As fatty streaks expand, more smooth muscle cells migrate to intima and more lipid deposits will be formed. The smooth muscle cells within the deep layers of fatty streaks undergo apoptosis. Once apoptosis occur, more macrophages migrate along with microvesicles and calcify later on. This process contributes to the transition of fatty streaks into atherosclerotic plagues.[4]
LDL in blood plasma poses a risk for cardiovascular disease when it invades the endothelium and becomes oxidized. A complex set of biochemical reactions regulates the oxidation of LDL, chiefly stimulated by presence of free radicals in the endothelium or blood vessel lining.

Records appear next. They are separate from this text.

# gon_herm_prsh_A

Organism: Caenorhabditis elegans
Source: WormBase anatomy annotations

Anterior epithelial sheaths of proximal arms, have muscle fibers

Genes expressed here (1):
- lin-12 (lin-12/Notch intracellular domain): WBPaper00002277

Identifier: WBbt:0004496
Parent terms: is a gon herm prsh A
HNF4A (hepatocyte nuclear factor 4 alpha)
Homo sapiens, ChEA3 tissue library, innate immunity

Content: genes co-expressed with the factor in samples of this tissue

Co-expressed genes (300):
PLA2G4D, LGI1, USHBP1, SEC14L3, ARHGAP42P5, ZNF99, AL138479.3, CCDC38, OPRD1, RP11-452D2.2, AMER3, ZNF599, DIPK2B, OFCC1, GLYATL1P2, KCNA7, GALNT15, PCDHGA8, DMRT1, SPATA31A7, OAZ3, RP11-648O15.1, CRIPTO, CCDC32, C12orf42,
ZDHHC23, ZYG11A, WNT7B, ELAPOR1, BBIP1, CCNB3P1, AC136289.1, RPL9P3, C8orf44, FOXL2NB, LDHAL6A, MTND5P19, GLRA3, CHRM5, PDE6A, ZNF626, ERN2, HEATR4, STRC, DNAJC22, CTCFL, RP11-551L14.4, SPATA31C1, OR7A17, RNPS1P1,
ATP1A4, PAEP, ACSBG1, ACSM3, GLRA1, FBXW12, RP11-822E23.6, GJB7, RP1, EYS, TMEM17, RP11-161H23.8, FDPSP8, CFAP221, CTD-2192J16.17, B3GALT5, ADH1C, HSPE1P27, SHISAL2A, CRX, RP1-274L7.4, SEC14L6, EML6, AC233755.2, SCNN1A,
PIGL, MTND5P9, COA1, XXBAC-B33L19.15, DSG1, AP4M1, MANSC1, RP11-674I16.2, LRRC74B, RP11-12A20.7, ADGRD2, PCNAP3, SLC35G5, NRAP, KIR3DX1, TTPAL, CTD-2350C19.5, LRRC2, RPS2P45, PABPC1P12, CEACAMP3, LRRC10, FAM27D1, PABPC1P6, RP11-1217F2.22,
RP11-201O14.1, BCO1, AC093166.2, PABPC1P13, PABPC1P8, OR4C9P, RP11-10F11.3, AL355480.1, OR1E1, PABPC1P9, CTC-352P4.1, TBC1D29P, UBTFL5, CFAP100, CTD-2611O12.6, CTD-3018O17.5, IGHV3-20, AC002310.10, RP11-156G14.6, PSMD10P1, CRYBA1, ELF3, RP11-241F15.1, RP11-395P16.1, RP13-1056D16.2,
RP11-93I21.2, RP11-737O24.3, PLPP2, FAM218A, POLN, C12orf60, MOGAT3, CABP4, RP11-44D5.1, SUCLG2P4, CFAP92, PLIN1, LRRC37A11P, SLC27A5, CYP2B6, BORCS8, ZSCAN12, RP11-314N13.10, SLC34A2, CLEC3A, ZNF566, ENPP6, ACSM1, UBTFL9, DRC8,
CNGA1, CTRC, RP11-159F24.2, UBTFL1, LLNLR-285B5.1, RNF222, CEP104, STMND1, MARK2P4, RP11-646I6.3, C2orf81, EEF1DP1, RGN, IGKV3-11, RPL23AP75, GYG2P1, PSMC1P5, IGHJ4, RP11-15B24.5, C7, ZBTB24, DGKB, DENND2C, CFL1P5, ARL9,
KB-1027C11.4, NOL9, GALR1, SCRG1, LYRM7, KATNAL2, ABRAXAS1, ZMYM1, TLL2, IGHEP2, AC016712.1, ROCK1P1, RBM11, SCTR, NRIP2, DDX50P1, IZUMO2, ADAMTS6, ICA1L, RASSF6, ZNF585B, RP11-61D1.3, CATSPERG, KHDC1, DUX4L45,
KLB, ABO, RP13-130D24.1, RSPH10B, CTD-2616J11.11, RP11-451G4.2, RPSAP36, WFDC1, PATE2, PGBD1, CASP14, RPS6P20, CYP1A2, EFCAB6, PABPC1L2A, RIPPLY3, SETP10, PACRGL, ZNF726, C8orf34, ELK4, ZNF493, FRMD1, HMGB1P39, CCL16,
RP11-515E23.1, TENT5C, ZNF674, CFAP97D1, RP11-307A17.2, ZNF33B, SEPTIN14, NOS1, PLEKHS1, LYPD5, TBC1D26, SLC7A13, RSPH10B2, HSD17B2, MEIOC, RP11-1348G14.1, DDX6P2, DNAH14, SYT12, FUT2BP, CIMIP5, TRIM61, EFCAB11, POTEC, POU2AF1,
ZIK1P1, METTL8, LIPE, SPIRE2, DCDC1, TOGARAM2, NUDT6, CTD-2207O23.12, AGGF1P8, CYP27C1, GALNTL5, PAX5, GLIPR1L2, KCNV1, RP11-58E21.1, COL28A1, GS1-124K5.2, ATP5MGL, SACK1F, RPS6KA5, AMD1P4, TMEM184A, ACKR2, RPL39P36, GDA,
CD160, AL132640.1, RPS3AP44, ZNF440, GCNT3, ALG14, IGKV3D-11, GDPGP1, DUX4L31, ZNF383, PCDHB11, RP11-111M22.2, FOXI3, MIXL1, MDH1B, GLYATL1, SPINK9, RP11-9J18.1, ETFBKMT, TPH1, RP5-994D16.11, PTPN3, ZNF136, GPR83, RP11-333E13.4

The initial damage to the blood vessel wall results in a "call for help," an inflammation response. Monocytes (a type of white blood cell) enter the artery wall from the bloodstream, with platelets adhering to the area of insult. This may be promoted by redox signaling induction of factors such as VCAM-1, which recruit circulating monocytes. The monocytes differentiate into macrophages, which ingest oxidized LDL, slowly turning into large "foam cells" – so-described because of their changed appearance resulting from the numerous internal cytoplasmic vesicles and resulting high lipid content.It is worth to note that the oxidation of LDL is mandatory for their uptake by macrophages via unregulated macrophage sacavenger receptors. Under the microscope, the lesion now appears as a fatty streak.Although the LDL uptake may initially be an adaptive process, which prevents LDL-induced endothelial damage, this sort of accumulation results in mitochondrial dysfunction ,apoptosis and necrosis. Thus,Foam cells eventually die, and further propagate the inflammatory process via the release of proteases, inflammatory cytokines and prothrombotic molecules. There is also smooth muscle proliferation and migration from tunica media to intima responding to cytokines secreted by damaged endothelial cells. This would cause the formation of a fibrous capsule covering the fatty streak.
Calcification and Lipids
Intracellular microcalcifications form within vascular smooth muscle cells of the surrounding muscular layer, specifically in the muscle cells adjacent to the atheromas. In time, as cells die, this leads to extracellular calcium deposits between the muscular wall and outer portion of the atheromatous plaques.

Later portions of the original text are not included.